What the exercise asks> In the entries below, find the line with "Organism: an organism" and print exactly every line from there up to and including the line with "Indole-3-acetaldehyde:NAD+ oxidoreductase |", with no other lines.

=== Begin Enclosure ===

1496.6000.PATRIC.KEGGprot.bhi (csbl/cdifficile_diet_interactions): Tryptophan metabolism
Organism: an organism or community that the file does not name
10 reactions and 11 genes.
The model file names no subsystems; reactions are grouped by the subsystem or pathway that their identifiers have in BiGG, VMH, KEGG or MetaCyc.

reaction | equation | compartment | EC | gene rule | PMID
5-Hydroxyindoleacetaldehyde:NAD+ oxidoreductase | 5-Hydroxyindoleacetaldehyde + H2O + NAD <=> 5-Hydroxyindoleacetate + NADH + 2 H+ | cytosol | 1.2.1.3 | cdf:CD630_22060 | -
Indole-3-acetaldehyde:NAD+ oxidoreductase | Indoleacetaldehyde + H2O + NAD <=> Indoleacetate + NADH + 2 H+ | cytosol | 1.2.1.3 | cdf:CD630_22060 | -
3-Indoleacetonitrile aminohydrolase | 3-Indoleacetonitrile + 2 H2O <=> NH3 + Indoleacetate | cytosol | 3.5.5.1 | lrs:PX52LOC_04805 or cdf:CD630_28420 | -
2-Aminomuconate Aminohydrolase | o-Aminomuconate + H2O => 4-Oxalocrotonate + NH3 | cytosol | 3.5.99.5 | mau:Micau_4936 or sufl:FIL70_14010 | -
Hydorogen-peroxide:hydrogen-peroxide oxidoreductase | 2 3-Hydroxyanthranilate + 4 O2 => 2 O2- + Cinnavalininate + 2 H2O2 + 2 H+ | cytosol | 1.11.1.21, 1.11.1.6 | rsa:RSal33209_0845 | -
Arylformamidase | N-Formylkynurenine + H2O <=> L-Kynurenine + Formate + H+ | cytosol | 3.5.1.9 | pdc:CDIF630_02175 | -
Aryl-formylamine amidohydrolase | 5-Hydroxy-N-formylkynurenine + H2O <=> 5-Hydroxykynurenine + Formate + H+ | cytosol | 3.5.1.9 | pdc:CDIF630_02175 | -
N-Formylanthranilate amidohydrolase | Formylanthranilate + H2O <=> Anthranilate + Formate + H+ | cytosol | 3.5.1.9 | pdc:CDIF630_02175 | -
Indole Acetamide Hydrolase | Indole-3-acetamide + H2O => NH3 + Indoleacetate | cytosol | 3.5.1.4 | vei:Veis_0353 or fbt:D770_25305 or lagg:B0E33_10030 | -
Acetyl-CoA:aralkylamine N-acetyltransferase | Serotonin + Acetyl-CoA => N-Acetylserotonin + CoA + H+ | cytosol | 2.3.1.87 | pprf:DPRO_3122 | -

=== End Enclosure ===

Solution for this problem>
Organism: an organism or community that the file does not name
10 reactions and 11 genes.
The model file names no subsystems; reactions are grouped by the subsystem or pathway that their identifiers have in BiGG, VMH, KEGG or MetaCyc.

reaction | equation | compartment | EC | gene rule | PMID
5-Hydroxyindoleacetaldehyde:NAD+ oxidoreductase | 5-Hydroxyindoleacetaldehyde + H2O + NAD <=> 5-Hydroxyindoleacetate + NADH + 2 H+ | cytosol | 1.2.1.3 | cdf:CD630_22060 | -
Indole-3-acetaldehyde:NAD+ oxidoreductase | Indoleacetaldehyde + H2O + NAD <=> Indoleacetate + NADH + 2 H+ | cytosol | 1.2.1.3 | cdf:CD630_22060 | -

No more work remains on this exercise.